Computer-aided molecular design
Normally leads were discovered from natural products, biochemistry or exploring analogs of know substrates or ligands. Nowadays, computational methods are beginning to play a major role.
Only in the last few years: structure available during the drug discovery process. Membrane-bound proteins specially difficult to find.
Computer-aided drug design:
- Analog-based: uses pharmacophores (an explicit geometric hypothesis of the critical features of a ligand) and QSAR (quantitative structure-activity relationships), based solely on their chemical structure: the linear free energy principle.
- Structure-based: starting from the 3D-structure of the target (by X-ray crystallography, NMR spectrocopy, computer homology methods or ab initio methods), the binding site is located by comparison or homology. Conformational analysis: lowest energy conformations when free in solution and when bound to the receptor.

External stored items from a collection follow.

One subsystem of 1720300.0 (lanl/friendlyNets), a genome-scale metabolic model of Mediterraneibacter massiliensis: 5 reactions and 5 genes.
The model file names no subsystems; reactions are grouped by the subsystem or pathway that their identifiers have in BiGG, VMH, KEGG or MetaCyc.

- Propionyl-CoA + ATP + H2CO3 => D-methylmalonyl-CoA + ADP + Phosphate + H+ in the cytosol. Propanoyl-CoA:carbon-dioxide ligase (ADP-forming) (EC 6.4.1.3), encoded by WP_059066409.1 or WP_059069627.1.
- L-Isoleucine + 2-Oxoglutarate <=> 3MOP + L-Glutamate in the cytosol. L-Isoleucine:2-oxoglutarate aminotransferase (EC 2.6.1.42), encoded by WP_059070176.1.
- L-Valine + 2-Oxoglutarate <=> L-Glutamate + 3-Methyl-2-oxobutanoate in the cytosol. L-Valine:2-oxoglutarate aminotransferase (EC 2.6.1.42, 2.6.1.6), encoded by WP_059070176.1.
- 2-Oxoglutarate + L-Leucine <=> 4MOP + L-Glutamate in the cytosol. L-Leucine:2-oxoglutarate aminotransferase (EC 2.6.1.42, 2.6.1.6, 2.6.1.67), encoded by WP_059070176.1.
- Acetyl-CoA + Propionyl-CoA <=> 2-Methylacetoacetyl-CoA + CoA in the cytosol. acetyl-CoA:propanoyl-CoA 2-C-acetyltransferase (EC 2.3.1.16, 2.3.1.9), encoded by WP_059068366.1 or WP_059068993.1.

Genes: WP_059066409.1, WP_059069627.1, WP_059070176.1, WP_059068366.1, WP_059068993.1

Subsystem: Valine, leucine and isoleucine degradation
One subsystem of Lactobacillus plantarum strain TL2766 (Tjmoutinho/Lactobacillus), a genome-scale metabolic model of Lactiplantibacillus plantarum: 5 reactions and 5 genes.
The model file names no subsystems; reactions are grouped by the subsystem or pathway that their identifiers have in BiGG, VMH, KEGG or MetaCyc.

1. L-cysteinylglycine dipeptidase, EC 3.4.11.1, 3.4.11.2, 3.4.11.23
   H2O + Cys-Gly ⇌ Glycine + L-Cysteine  (cytosol)
   Genes: 1590_._270_._peg_._2364 or 1590_._270_._peg_._721

2. gamma-L-Glutamyl-L-cysteine:glycine ligase (ADP-forming), EC 6.3.2.3
   ATP + Glycine + gamma-Glutamylcysteine → ADP + Phosphate + GSH + H+  (cytosol)
   Genes: 1590_._270_._peg_._457

3. Glutathione:hydrogen-peroxide oxidoreductase, EC 1.11.1.9
   H2O2 + 2 GSH → 2 H2O + Oxidized glutathione  (cytosol)
   Genes: 1590_._270_._peg_._2394 or 1590_._270_._peg_._2394

4. Thiosulfate:thiol sulfurtransferase, EC 2.8.1.3
   2 GSH + H2S2O3 ⇌ H+ + Sulfite + Oxidized glutathione + H2S  (cytosol)
   Genes: 1590_._270_._peg_._1889

5. L-Glutamate:L-cysteine gamma-ligase (ADP-forming), EC 6.3.2.2
   ATP + L-Glutamate + L-Cysteine → ADP + Phosphate + H+ + gamma-Glutamylcysteine  (cytosol)
   Genes: 1590_._270_._peg_._457

Genes: 1590_._270_._peg_._457, 1590_._270_._peg_._2364, 1590_._270_._peg_._721, 1590_._270_._peg_._2394, 1590_._270_._peg_._1889

Subsystem: Glutathione metabolism
2702.93 (emmamglass/bacterialvaginosis_interactions): Glycolysis / Gluconeogenesis
Organism: Gardnerella vaginalis
18 reactions and 30 genes.
The model file names no subsystems; reactions are grouped by the subsystem or pathway that their identifiers have in BiGG, VMH, KEGG or MetaCyc.

reaction | equation | compartment | EC | gene rule | PMID
rxn38034_c: ALCOHOL-DEHYDROG-RXN | Ethanol + NAD <=> Acetaldehyde + NADH + H+ | cytosol | 1.1.1.1, 1.1.1.71 | gvg:HMPREF0421_20841 or mdx:BTO20_12475 or std:SPPN_10495 or pdo:PSDT_1346 | -
rxn38359_c: ATP:alpha-D-glucose 6-phosphotransferase | ATP + ALPHA-D-GLUCOSE <=> 6-O-phosphonato-alpha-D-glucopyranose + ADP + H+ | cytosol | 2.7.1.1, 2.7.1.2 | sik:K710_0560 or sij:SCIP_0769 or nmk:CHR53_03970 or gvh:HMPREF9231_0053 or ckl:CKL_1597 or sale:EPH95_00425 | -
rxn38399_c: RXN-6182 | 6-O-phosphonato-alpha-D-glucopyranose <=> 6-O-phosphonato-beta-D-fructofuranose | cytosol | 5.3.1.9 | vei:Veis_4222 or sniv:SFSGTM_15350 or bln:Blon_0417 | -
rxn35234_c: 2-Phospho-D-glycerate 2,3-phosphomutase | 3-Phosphoglycerate <=> 2-Phospho-D-glycerate | cytosol | 5.4.2.1, 5.4.2.11, 5.4.2.12 | bcho:BcFMB_06125 or gvg:HMPREF0421_20538 or gvi:gll1875 or serw:FY030_15480 | -
rxn37953_c: 14-3-2-protein | 2-Phospho-D-glycerate <=> H2O + Phosphoenolpyruvate | cytosol | 4.2.1.11 | bde:BDP_0870 | -
rxn35242_c: ATP:pyruvate 2-O-phosphotransferase | ADP + Phosphoenolpyruvate + H+ <=> ATP + Pyruvate | cytosol | 2.7.1.40 | sij:SCIP_0545 | -
rxn34240_c: (S)-Lactate:NAD+ oxidoreductase | L-Lactate + NAD <=> NADH + Pyruvate + H+ | cytosol | 1.1.1.27 | bpsp:AH67_06555 | -
rxn31361_c: pyruvate dehydrogenase E1 component alpha subunit | Pyruvate + TPP + H+ => CO2 + 2-Hydroxyethyl-ThPP | cytosol | 1.2.4.1, 2.2.1.6, 4.1.1.1 | bsca:BBSC_2168 or btp:D805_0308 | -
rxn31329_c: Enzyme N6-(Dihydrolipoyl)Lysine:Nad+ Oxidoreductase; Dihydrolipoyl Dehydrogenase | Dihydrolipoamide-E + NAD <=> Enzyme N6-(lipoyl)lysine + NADH + H+ | cytosol | 1.8.1.4 | sij:SCIP_0493 | -
rxn34185_c: Aldose 1-epimerase | D-Glucose <=> beta-D-Glucose | cytosol | 5.1.3.3 | sij:SCIP_0859 | -
rxn33404_c: Glucokinase | ATP + beta-D-Glucose <=> beta-D-Glucose 6-phosphate + ADP + H+ | cytosol | 2.7.1.1, 2.7.1.2 | sik:K710_0560 or sij:SCIP_0769 or nmk:CHR53_03970 or gvh:HMPREF9231_0053 or ckl:CKL_1597 or sale:EPH95_00425 | -
rxn34220_c: Glucose-6-Phosphate Isomerase | D-glucose-6-phosphate <=> beta-D-Glucose 6-phosphate | cytosol | 5.1.3.15, 5.3.1.9 | vei:Veis_4222 or sniv:SFSGTM_15350 or bln:Blon_0417 | -
rxn33486_c: Glucose-6-Phosphate Isomerase | beta-D-Glucose 6-phosphate <=> D-fructose-6-phosphate | cytosol | 5.3.1.9 | vei:Veis_4222 or sniv:SFSGTM_15350 or bln:Blon_0417 | -
rxn38257_c: 3-PGK | ATP + 3-Phosphoglycerate <=> 1,3-Bisphospho-D-glycerate + ADP | cytosol | 2.7.2.3 | gvh:HMPREF9231_0796 | -
rxn38113_c: 3-phosphoglyceraldehyde dehydrogenase | NAD + Phosphate + Glyceraldehyde3-phosphate <=> NADH + H+ + 1,3-Bisphospho-D-glycerate | cytosol | 1.2.1.12, 1.2.1.59 | pdo:PSDT_0651 | -
rxn33867_c: Phosphoglucomutase | Glucose-1-phosphate <=> D-glucose-6-phosphate | cytosol | 5.4.2.2, 5.4.2.5 | salx:SALLE_v1c03860 or sij:SCIP_0358 | -
rxn38097_c: 1,6-Diphosphofructose aldolase | 1,6-di-O-phosphonato-beta-D-fructofuranose <=> Glycerone-phosphate + Glyceraldehyde3-phosphate | cytosol | 4.1.2.13 | bla:BLA_0119 | -
rxn33035_c: Triosephosphate Isomerase | Glyceraldehyde3-phosphate <=> Glycerone-phosphate | cytosol | 5.3.1.1 | sij:SCIP_0661 | -

Genes: gvg:HMPREF0421_20841, mdx:BTO20_12475, std:SPPN_10495, pdo:PSDT_1346, sik:K710_0560, sij:SCIP_0769, nmk:CHR53_03970, gvh:HMPREF9231_0053, ckl:CKL_1597, sale:EPH95_00425, bcho:BcFMB_06125, gvg:HMPREF0421_20538, gvi:gll1875, serw:FY030_15480, sij:SCIP_0493, bpsp:AH67_06555, sij:SCIP_0859, vei:Veis_4222, sniv:SFSGTM_15350, bln:Blon_0417, bsca:BBSC_2168, btp:D805_0308, sij:SCIP_0545, gvh:HMPREF9231_0796, pdo:PSDT_0651, salx:SALLE_v1c03860, sij:SCIP_0358, sij:SCIP_0661, bla:BLA_0119, bde:BDP_0870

- Docking: characterization of the ligand, sampling: positioning (configurational) and conformational states [FFT], and scoring: energetic evaluation of each discrete geometry.
- De novo: construction of molecules that have not been synthesized previously. Three methods: a) fragment placement: focus on a small number of well-placed fragments, b) connection methods: the linker provides a compatible geometry for connecting the critical fragments, c) sequential growth: a step-by-step (starting with a seed) construction of a hypothetical ligand within a binding pocket.